> **Exercise description**:
With the line containing "Lysophospholipase L1 (2-acylglycerophosphotidate, n-C18:0)" as the start and the line containing "palmitoyl-glycerol-3-phosphate O-acyltransferase |" as the end, transcribe that span of the entries below exactly, including both.

Dataset records:
One subsystem of GCA_025148125.1 (dienerlab/2026_strain_course), a genome-scale metabolic model of an organism or community that the file does not name: 3 reactions and 2 genes.

1. D-Ribulose-5-phosphate 3-epimerase, EC 5.1.3.1
   D-Ribulose5-phosphate <-> D-Xylulose5-phosphate  (cytosol)
   Genes: CP102267_1_3305

2. sedoheptulose-7-phosphate:D-glyceraldehyde-3-phosphate glyceronetransferase, EC 2.2.1.2
   Glyceraldehyde3-phosphate + Sedoheptulose7-phosphate <-> D-fructose-6-phosphate + D-Erythrose4-phosphate  (cytosol)
   Genes: CP102267_1_314

3. Ribulose Phosphate 3 Epimerase, EC 5.1.3.1
   L-ribulose-5-phosphate <-> L-Xylulose 5-phosphate  (cytosol)
   Genes: CP102267_1_3305

Subsystem: pentose phosphate pathway (non-oxidative branch)
Phosphatidate phosphatase (n-C18:0) | H2O + 1,2-dioctadecanoyl-sn-glycerol 3-phosphate => Phosphate + H+ + 1,2-Diacyl-sn-glycerol dioctadecanoyl | cytosol | 3.1.3.4 | - | -
diacylglycerol kinase (n-C18:0) | ATP + 1,2-Diacyl-sn-glycerol dioctadecanoyl => ADP + 1,2-dioctadecanoyl-sn-glycerol 3-phosphate | cytosol | 2.7.1.107 | - | -
Lysophospholipase L1 (2-acylglycerophosphotidate, n-C18:0) (periplasm) | H2O + 1-octadecanoyl-sn-glycerol 3-phosphate => H+ + Glycerol-3-phosphate + ocdca | cytosol | 3.1.1.5 | - | -
palmitoyl-glycerol-3-phosphate O-acyltransferase | Glycerol-3-phosphate + Palmitoyl-CoA => CoA + 1-hexadecanoyl-sn-glycerol 3-phosphate | cytosol | 2.3.1.15 | - | -
palmitoyl-1-acylglycerol-3-phosphate O-acyltransferase | Palmitoyl-CoA + 1-hexadecanoyl-sn-glycerol 3-phosphate => CoA + 1,2-dihexadecanoyl-sn-glycerol 3-phosphate | cytosol | 2.3.1.51 | - | -
isoheptadecanoyl-glycerol-3-phosphate O-acyltransferase | Glycerol-3-phosphate + fa11coa => CoA + 1-isoheptadecanoyl-sn-glycerol 3-phosphate | cytosol | 2.3.1.15 | - | -
isoheptadecanoyl-1-acylglycerol-3-phosphate O-acyltransferase | fa11coa + 1-isoheptadecanoyl-sn-glycerol 3-phosphate => CoA + 1,2-diisoheptadecanoyl-sn-glycerol 3-phosphate | cytosol | 2.3.1.51 | - | -
isoheptadecanoyl-phosphatidic acid phosphatase | H2O + 1,2-diisoheptadecanoyl-sn-glycerol 3-phosphate => Phosphate + H+ + 1,2-Diisoheptadecanoyl-sn-glycerol | cytosol | 3.1.3.4 | - | -
isoheptadecanoyl-Diacylglycerol kinase | ATP + 1,2-Diisoheptadecanoyl-sn-glycerol => ADP + 1,2-diisoheptadecanoyl-sn-glycerol 3-phosphate | cytosol | 2.7.1.107 | - | -
anteisoheptadecanoyl-glycerol-3-phosphate O-acyltransferase | Glycerol-3-phosphate + fa12coa => CoA + 1-anteisoheptadecanoyl-sn-glycerol 3-phosphate | cytosol | 2.3.1.15 | - | -
anteisoheptadecanoyl-1-acylglycerol-3-phosphate O-acyltransferase | fa12coa + 1-anteisoheptadecanoyl-sn-glycerol 3-phosphate => CoA + 1,2-dianteisoheptadecanoyl-sn-glycerol 3-phosphate | cytosol | 2.3.1.51 | - | -
anteisoheptadecanoyl-phosphatidic acid phosphatase | H2O + 1,2-dianteisoheptadecanoyl-sn-glycerol 3-phosphate => Phosphate + H+ + 1,2-Dianteisoheptadecanoyl-sn-glycerol | cytosol | 3.1.3.4 | - | -
anteisoheptadecanoyl-Diacylglycerol kinase | ATP + 1,2-Dianteisoheptadecanoyl-sn-glycerol => ADP + 1,2-dianteisoheptadecanoyl-sn-glycerol 3-phosphate | cytosol | 2.7.1.107 | - | -
isotetradecanoyl-glycerol-3-phosphate O-acyltransferase | Glycerol-3-phosphate + fa1coa => CoA + 1-isotetradecanoyl-sn-glycerol 3-phosphate | cytosol | 2.3.1.15 | - | -
isotetradecanoyl-1-acylglycerol-3-phosphate O-acyltransferase | fa1coa + 1-isotetradecanoyl-sn-glycerol 3-phosphate => CoA + 1,2-diisotetradecanoyl-sn-glycerol 3-phosphate | cytosol | 2.3.1.51 | - | -
isotetradecanoyl-phosphatidic acid phosphatase | H2O + 1,2-diisotetradecanoyl-sn-glycerol 3-phosphate => Phosphate + H+ + 1,2-Diisotetradecanoyl-sn-glycerol | cytosol | 3.1.3.4 | - | -
isotetradecanoyl-Diacylglycerol kinase | ATP + 1,2-Diisotetradecanoyl-sn-glycerol => ADP + 1,2-diisotetradecanoyl-sn-glycerol 3-phosphate | cytosol | 2.7.1.107 | - | -
isopentadecanoyl-glycerol-3-phosphate O-acyltransferase | Glycerol-3-phosphate + fa3coa => CoA + 1-isopentadecanoyl-sn-glycerol 3-phosphate | cytosol | 2.3.1.15 | - | -
isopentadecanoyl-1-acylglycerol-3-phosphate O-acyltransferase | fa3coa + 1-isopentadecanoyl-sn-glycerol 3-phosphate => CoA + 1,2-diisopentadecanoyl-sn-glycerol 3-phosphate | cytosol | 2.3.1.51 | - | -
isopentadecanoyl-phosphatidic acid phosphatase | H2O + 1,2-diisopentadecanoyl-sn-glycerol 3-phosphate => Phosphate + H+ + 1,2-Diisopentadecanoyl-sn-glycerol | cytosol | 3.1.3.4 | - | -
isopentadecanoyl-Diacylglycerol kinase | ATP + 1,2-Diisopentadecanoyl-sn-glycerol => ADP + 1,2-diisopentadecanoyl-sn-glycerol 3-phosphate | cytosol | 2.7.1.107 | - | -
anteisopentadecanoyl-glycerol-3-phosphate O-acyltransferase | Glycerol-3-phosphate + fa4coa => CoA + 1-anteisopentadecanoyl-sn-glycerol 3-phosphate | cytosol | 2.3.1.15 | - | -
anteisopentadecanoyl-1-acylglycerol-3-phosphate O-acyltransferase | fa4coa + 1-anteisopentadecanoyl-sn-glycerol 3-phosphate => CoA + 1,2-dianteisopentadecanoyl-sn-glycerol 3-phosphate | cytosol | 2.3.1.51 | - | -
anteisopentadecanoyl-phosphatidic acid phosphatase | H2O + 1,2-dianteisopentadecanoyl-sn-glycerol 3-phosphate => Phosphate + H+ + 1,2-Dianteisopentadecanoyl-sn-glycerol | cytosol | 3.1.3.4 | - | -
anteisopentadecanoyl-Diacylglycerol kinase | ATP + 1,2-Dianteisopentadecanoyl-sn-glycerol => ADP + 1,2-dianteisopentadecanoyl-sn-glycerol 3-phosphate | cytosol | 2.7.1.107 | - | -
isohexadecanoyl-glycerol-3-phosphate O-acyltransferase | Glycerol-3-phosphate + fa6coa => CoA + 1-isohexadecanoyl-sn-glycerol 3-phosphate | cytosol | 2.3.1.15 | - | -
isohexadecanoyl-1-acylglycerol-3-phosphate O-acyltransferase | fa6coa + 1-isohexadecanoyl-sn-glycerol 3-phosphate => CoA + 1,2-diisohexadecanoyl-sn-glycerol 3-phosphate | cytosol | 2.3.1.51 | - | -
isohexadecanoyl-phosphatidic acid phosphatase | H2O + 1,2-diisohexadecanoyl-sn-glycerol 3-phosphate => Phosphate + H+ + 1,2-Diisohexadecanoyl-sn-glycerol | cytosol | 3.1.3.4 | - | -
isohexadecanoyl-Diacylglycerol kinase | ATP + 1,2-Diisohexadecanoyl-sn-glycerol => ADP + 1,2-diisohexadecanoyl-sn-glycerol 3-phosphate | cytosol | 2.7.1.107 | - | -
stearoyl-1-acylglycerol-3-phosphate O-acyltransferase | strcoa + 1-octadecanoyl-sn-glycerol 3-phosphate => CoA + 1,2-dioctadecanoyl-sn-glycerol 3-phosphate | cytosol | 2.3.1.51 | - | -
myristoyl-1-acylglycerol-3-phosphate O-acyltransferase | Myristoyl-CoA + 1-tetradecanoyl-sn-glycerol 3-phosphate => CoA + 1,2-ditetradecanoyl-sn-glycerol 3-phosphate | cytosol | 2.3.1.51 | - | -
Phosphatidate phosphatase (n-C14:0) | H2O + 1,2-ditetradecanoyl-sn-glycerol 3-phosphate => Phosphate + H+ + 1,2-Diacyl-sn-glycerol ditetradecanoyl | cytosol | 3.1.3.4 | - | -
diacylglycerol kinase (n-C14:0) | ATP + 1,2-Diacyl-sn-glycerol ditetradecanoyl => ADP + 1,2-ditetradecanoyl-sn-glycerol 3-phosphate | cytosol | 2.7.1.107 | - | -
Lysophospholipase L1 (2-acylglycerophosphotidate, n-C14:1) (periplasm) | H2O + 1-tetradec-7-enoyl-sn-glycerol 3-phosphate => H+ + Glycerol-3-phosphate + tetradecenoate | cytosol | 3.1.1.5 | - | -
Phosphatidate phosphatase (n-C18:1) | H2O + 1,2-dioctadec-11-enoyl-sn-glycerol 3-phosphate => Phosphate + H+ + 1,2-Diacyl-sn-glycerol dioctadec-11-enoyl | cytosol | 3.1.3.4 | - | -
diacylglycerol kinase (n-C18:1) | ATP + 1,2-Diacyl-sn-glycerol dioctadec-11-enoyl => ADP + 1,2-dioctadec-11-enoyl-sn-glycerol 3-phosphate | cytosol | 2.7.1.107 | - | -
Phosphatidate phosphatase (n-C14:1) | H2O + 1,2-ditetradec-7-enoyl-sn-glycerol 3-phosphate => Phosphate + H+ + 1,2-Diacyl-sn-glycerol ditetradec-7-enoyl | cytosol | 3.1.3.4 | - | -
diacylglycerol kinase (n-C14:1) | ATP + 1,2-Diacyl-sn-glycerol ditetradec-7-enoyl => ADP + 1,2-ditetradec-7-enoyl-sn-glycerol 3-phosphate | cytosol | 2.7.1.107 | - | -
1-tetradecanoyl-sn-glycerol 3-phosphate O-acyltransferase (n-C12:0) | Dodecanoyl-ACP + 1-dodecanoyl-sn-glycerol 3-phosphate => ACP + 1,2-didodecanoyl-sn-glycerol 3-phosphate | cytosol | 2.3.1.51 | - | -
Phosphatidate phosphatase (n-C12:0) | H2O + 1,2-didodecanoyl-sn-glycerol 3-phosphate => Phosphate + H+ + 1,2-Diacyl-sn-glycerol didodecanoyl | cytosol | 3.1.3.4 | - | -
diacylglycerol kinase (n-C12:0) | ATP + 1,2-Diacyl-sn-glycerol didodecanoyl => ADP + 1,2-didodecanoyl-sn-glycerol 3-phosphate | cytosol | 2.7.1.107 | - | -
Lysophospholipase L1 (2-acylglycerophosphotidate, n-C12:0) (periplasm) | H2O + 1-dodecanoyl-sn-glycerol 3-phosphate => H+ + Glycerol-3-phosphate + ddca | cytosol | 3.1.1.5 | - | -
sn-Glycero-3-phospho-1-inositol glycerophosphohydrolase | H2O + sn-glycero-3-Phospho-1-inositol => Glycerol-3-phosphate + L-Inositol | cytosol | 3.1.4.44, 3.1.4.46 | - | -
5-Methyltetrahyfrofolate:(acceptor) oxidoreductase | 5-10-Methylenetetrahydrofolate + FADH2 <=> FAD + 5-Methyltetrahydrofolate | cytosol | 1.5.1.20, 1.7.99.5 | - | -
S-(5-deoxy-D-ribos-5-yl)-L-homocysteine homocysteine-lyase | H2O + S-Ribosylhomocysteine => D-Ribose + Homocysteine | cytosol | 4.4.1.21 | - | -
citrate hydro-lyase | Citrate <=> Isocitrate | cytosol | 4.2.1.3 | - | -
ATP:cellobiose 6-phosphotransferase | ATP + CELB => ADP + cellobiose 6-phoshate | cytosol | 2.7.1.85 | - | -
6-Phospho-beta-D-glucosyl-(1,4)-D-gluxose glucohydrolase | H2O + cellobiose 6-phoshate => D-Glucose + D-glucose-6-phosphate | cytosol | 3.2.1.86 | - | -
Amylomaltase (maltohexaose) | Maltose + Maltohexaose <=> D-Glucose + Maltoheptaose | cytosol | 2.4.1.25 | - | -
Glucokinase | ATP + D-Glucose => ADP + beta-D-Glucose 6-phosphate | cytosol | 2.7.1.2 | - | -
beta-glucosidase (methyl-alpha-D-glucoside) | H2O + alpha-Methyl-D-glucoside <=> D-Glucose + Methanol | cytosol | 3.2.1.21 | - | -
beta-glucosidase | H2O + beta-Methylglucoside <=> D-Glucose + Methanol | cytosol | 3.2.1.21 | - | -
Protein-L-glutamate-O4-methyl-ester acylhydrolase | H2O + Protein glutamate methyl ester <=> H+ + Methanol + Protein glutamate | cytosol | 3.1.1.61 | - | -
S-Adenosyl-L-methionine:protein-L-glutamate O-methyltransferase | S-Adenosyl-L-methionine + Protein glutamate => S-Adenosyl-homocysteine + Protein glutamate methyl ester | cytosol | 2.1.1.80 | - | -
Lactose 6-phosphate galactohydrolase | H2O + Lactose-6-phosphate => Phosphate + H+ + LACT | cytosol | 3.2.1.23 | - | -
Lactose galactohydrolase | H2O + LACT => D-Glucose + Galactose | cytosol | 3.2.1.108, 3.2.1.23 | - | -
D-Galactose:oxygen 6-oxidoreductase | O2 + Galactose => H2O2 + D-galacto-Hexodialdose | cytosol | 1.1.3.9 | - | -
aldose-1-epimerase | beta D-Galactose <=> Galactose | cytosol | 5.1.3.3 | - | -
butanoate:NAD+ delta2-oxidoreductase | NADH + H+ + 2-Butenoate => NAD + Butyrate | cytosol | 1.3.1.31 | - | -
Dihydrolipoamide:NAD+ oxidoreductase | NAD + Dihydrolipoamide <=> NADH + H+ + Lipoamide | cytosol | 1.8.1.4 | - | -
Isomaltose 6-alpha-D-glucanohydrolase | H2O + Brachiose => 2 D-Glucose | cytosol | 3.2.1.10 | - | -
omega-N-(ADP-D-ribosyl)-L-arginine ADP-ribosylhydrolase | H2O + N(omega)-(ADP-D-ribosyl)-L-arginine <=> L-Arginine + ADPribose | cytosol | 3.2.2.19 | - | -
protein-omega-N-(ADP-D-ribosyl)-L-arginine ADP-ribosylhydrolase | H2O + Protein-Nomega-(ADP-D-ribosyl)-L-arginine <=> ADPribose + L-Arginyl-protein | cytosol | 3.2.2.19 | - | -
3-Hydroxy-2-methylpropanoate:NAD+ oxidoreductase | NADH + H+ + 3-Oxo-2-methylpropanoate => NAD + 3-Hydroxyisobutyrate | cytosol | 1.1.1.31, 1.1.1.35 | - | -
succinyl-CoA:3-hydroxy-3-methylglutarate CoA-transferase | Succinyl-CoA + Meglutol <=> Succinate + HMG-CoA | cytosol | 2.8.3.13 | - | -
A. niger genome-scale model (opencobra/cobratoolbox): Formic acid
Organism: an organism or community that the file does not name
3 reactions.

reaction | equation | compartment | EC | gene rule | PMID
60: Formaldehyde dehydrogenase | Formaldehyde + H2O + NAD(+) <-> Formate + NADH | cytoplasm | 1.2.1.46 | - | -
61: Formate oxidase | Formate + Oxygen -> CO2 + Hydrogen peroxide | cytoplasm | 1.2.1.2 | - | -
62: Formaldehyde dehydrogenase (glutathione) | Formaldehyde + NAD(+) + Glutathione <-> S-Formylglutathione + NADH | cytoplasm | 1.2.1.1 | - | -
One carbon pool by folate in an organism or community that the file does not name
Subsystem of S70_minglc_871_04-11-2021 (andreas-wagner-uzh/community-assembly-2022), a genome-scale metabolic model of an organism or community that the file does not name. It holds 3 reactions.
The model file names no subsystems; reactions are grouped by the subsystem or pathway that their identifiers have in BiGG, VMH, KEGG or MetaCyc.

- NADPH + H+ + 5-10-Methylenetetrahydrofolate → NADP + 5mthf in the cytosol. 5-methyltetrahydrofolate:NADP+ oxidoreductase, no gene assigned.
- H+ + 5-Formiminotetrahydrofolate ⇌ NH3 + methf in the cytosol. 5-Formiminotetrahydrofolate ammonia-lyase (cyclizing), no gene assigned.
- H2O + methf + gar → H+ + Tetrahydrofolate + fgam in the cytosol. rxn03005, no gene assigned.
A KEGG organism pathway
Organism: Microcystis panniformis (Prokaryotes > Bacteria > Cyanobacteriota > Microcystis)

Reactions:
- Acetaldehyde => Acetyl-CoA. Acetaldehyde + CoA + NAD+ <=> Acetyl-CoA + NADH + H+ (R00228, EC 1.2.1.10). Catalysed by acetaldehyde dehydrogenase / alcohol dehydrogenase: VL20_2768.
- Phenol => 4-Hydroxybenzoate. 4-Hydroxybenzoate <=> Phenol + CO2 (R01238, EC 4.1.1.61). Catalysed by flavin prenyltransferase: VL20_3444.
- 1-Hydroxymethylnaphthalene => 1-Naphthaldehyde. 1-Hydroxymethylnaphthalene + NAD+ <=> 1-Naphthaldehyde + NADH + H+ (R06917, EC 1.1.1.1). Catalysed by S-(hydroxymethyl)glutathione dehydrogenase / alcohol dehydrogenase: VL20_5043; acetaldehyde dehydrogenase / alcohol dehydrogenase: VL20_2768.
- (2-Naphthyl)methanol => 2-Naphthaldehyde. (2-Naphthyl)methanol + NAD+ <=> 2-Naphthaldehyde + NADH + H+ (R06927, EC 1.1.1.1). Catalysed by S-(hydroxymethyl)glutathione dehydrogenase / alcohol dehydrogenase: VL20_5043; acetaldehyde dehydrogenase / alcohol dehydrogenase: VL20_2768.

Name of this pathway: Degradation of aromatic compounds - Microcystis panniformis
KEGG pathway mpk01220
Class: Pathway map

> **Written answer**:
Lysophospholipase L1 (2-acylglycerophosphotidate, n-C18:0) (periplasm) | H2O + 1-octadecanoyl-sn-glycerol 3-phosphate => H+ + Glycerol-3-phosphate + ocdca | cytosol | 3.1.1.5 | - | -
palmitoyl-glycerol-3-phosphate O-acyltransferase | Glycerol-3-phosphate + Palmitoyl-CoA => CoA + 1-hexadecanoyl-sn-glycerol 3-phosphate | cytosol | 2.3.1.15 | - | -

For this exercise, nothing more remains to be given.